Physical properties of secondary photochemical aerosol from OH oxidation of a cyclic siloxane

Cyclic volatile methyl siloxanes (cVMS) are high-production chemicals present in many personal care products. They are volatile, hydrophobic, and relatively long-lived due to slow oxidation kinetics. Evidence from chamber and ambient studies indicates that oxidation products may be found in the condensed aerosol phase. In this work, we use an oxidation flow reactor to produce ∼100 µg m−3 of organosilicon aerosol from OH oxidation of decamethylcyclopentasiloxane (D5) with aerosol mass fractions (i.e., yields) of 0.2–0.5. The aerosols were assessed for concentration, size distribution, morphology, sensitivity to seed aerosol, hygroscopicity, volatility and chemical composition through a combination of aerosol size distribution measurement, tandem differential mobility analysis, and electron microscopy. Similar aerosols were produced when vapor from solid antiperspirant was used as the reaction precursor.
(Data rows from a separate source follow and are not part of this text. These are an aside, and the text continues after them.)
diabetes mellitus, type 1
Homo sapiens, Harmonizome dataset GAD Gene-Disease Associations

Set type: disease
Association: gene-disease associations curated from genetic association studies
Measurement: genetic association by data aggregation from genome-wide association and other genetic association studies

Genes (96):
- ABCC8 (ATP binding cassette subfamily C member 8)
- ADAD1 (adenosine deaminase domain containing 1)
- AGPAT1 (1-acylglycerol-3-phosphate O-acyltransferase 1)
- BACH2 (BACH transcriptional regulator 2)
- BAG6 (BAG cochaperone 6)
- BLTP1 (bridge-like lipid transfer protein family member 1)
- BTNL2 (butyrophilin like 2)
- C2 (complement C2)
- C6orf47 (chromosome 6 open reading frame 47)
- CAPSL (calcyphosine like)
- CD226 (CD226 molecule)
- CD69 (CD69 molecule)
- CFB (complement factor B)
- CLEC16A (C-type lectin domain containing 16A)
- CLEC2D (C-type lectin domain family 2 member D)
- CTLA4 (cytotoxic T-lymphocyte associated protein 4)
- CTSH (cathepsin H)
- CUX2 (cut like homeobox 2)
- DNAH2 (dynein axonemal heavy chain 2)
- DXO (decapping exoribonuclease)
- EFR3B (EFR3 homolog B)
- ERBB3 (erb-b2 receptor tyrosine kinase 3)
- FCRL3 (Fc receptor like 3)
- FSTL4 (follistatin like 4)
- GAB3 (GRB2 associated binding protein 3)
- GLIS3 (GLIS family zinc finger 3)
- GSDMB (gasdermin B)
- HLA-A (major histocompatibility complex, class I, A)
- HLA-B (major histocompatibility complex, class I, B)
- HLA-C (major histocompatibility complex, class I, C)
- HLA-DOA (major histocompatibility complex, class II, DO alpha)
- HLA-DOB (major histocompatibility complex, class II, DO beta)
- HLA-DPB1 (major histocompatibility complex, class II, DP beta 1)
- HLA-DQA1 (major histocompatibility complex, class II, DQ alpha 1)
- HLA-DQA2 (major histocompatibility complex, class II, DQ alpha 2)
- HLA-DQB1 (major histocompatibility complex, class II, DQ beta 1)
- HLA-DQB2 (major histocompatibility complex, class II, DQ beta 2)
- HLA-DRA (major histocompatibility complex, class II, DR alpha)
- HLA-DRB1 (major histocompatibility complex, class II, DR beta 1)
- HPSE2 (heparanase 2 (inactive))
- HSPA1B (heat shock protein family A (Hsp70) member 1B)
- HSPA1L (heat shock protein family A (Hsp70) member 1 like)
- IFIH1 (interferon induced with helicase C domain 1)
- IGF1 (insulin like growth factor 1)
- IGF2 (insulin like growth factor 2)
- IL1B (interleukin 1 beta)
- IL2 (interleukin 2)
- IL25 (interleukin 25)
- IL2RA (interleukin 2 receptor subunit alpha)
- IL6 (interleukin 6)
- IL7R (interleukin 7 receptor)
- INS (insulin)
- INS-IGF2 (INS-IGF2 readthrough)
- KCNJ11 (potassium inwardly rectifying channel subfamily J member 11)
- KIR2DL1 (killer cell immunoglobulin like receptor, two Ig domains and long cytoplasmic tail 1)
- KIR3DL1 (killer cell immunoglobulin like receptor, three Ig domains and long cytoplasmic tail 1)
- KIR3DS1 (killer cell immunoglobulin like receptor, three Ig domains and short cytoplasmic tail 1)
- LMO7 (LIM domain 7)
- LOC399716
- LPAR3 (lysophosphatidic acid receptor 3)
- MICA (MHC class I polypeptide-related sequence A)
- MICB (MHC class I polypeptide-related sequence B)
- MSH5 (mutS homolog 5)
- NAA25 (N-alpha-acetyltransferase 25, NatB auxiliary subunit)
- NOTCH4 (notch receptor 4)
- PDCD1 (programmed cell death 1)
- PGM1 (phosphoglucomutase 1)
- PHTF1 (putative homeodomain transcription factor 1)
- PPARG (peroxisome proliferator activated receptor gamma)
- PPT2 (palmitoyl-protein thioesterase 2)
- PRF1 (perforin 1)
- PRKCQ (protein kinase C theta)
- PRKD2 (protein kinase D2)
- PRRC2A (proline rich coiled-coil 2A)
- PSMB8 (proteasome 20S subunit beta 8)
- PTPN2 (protein tyrosine phosphatase non-receptor type 2)
- PTPN22 (protein tyrosine phosphatase non-receptor type 22)
- RASGRP1 (RAS guanyl releasing protein 1)
- RNF5 (ring finger protein 5)
- RSBN1 (round spermatid basic protein 1)
- SH2B3 (SH2B adaptor protein 3)
- SIRPG (signal regulatory protein gamma)
- SKAP2 (src kinase associated phosphoprotein 2)
- SLC44A4 (solute carrier family 44 member 4)
- TAP1 (transporter 1, ATP binding cassette subfamily B member)
- TAP2 (transporter 2, ATP binding cassette subfamily B member)
- TNF (tumor necrosis factor)
- TNP2 (transition protein 2)
- TNXB (tenascin XB)
- TSBP1 (testis expressed basic protein 1)
- TYK2 (tyrosine kinase 2)
- UBASH3A (ubiquitin associated and SH3 domain containing A)
- VDR (vitamin D receptor)
- VWA7 (von Willebrand factor A domain containing 7)
- WHR1 (winged helix repair factor 1)
- ZBTB12 (zinc finger and BTB domain containing 12)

Aerosol yield was sensitive to chamber OH and to seed aerosol, suggesting sensitivity of lower-volatility species and recovered yields to oxidation conditions and chamber operation. The D5 oxidation aerosol products were relatively non-hygroscopic, with an average hygroscopicity kappa of ∼0.01, and nearly non-volatile up to 190 ∘C temperature. Parameters for exploratory treatment as a semi-volatile organic aerosol in atmospheric models are provided.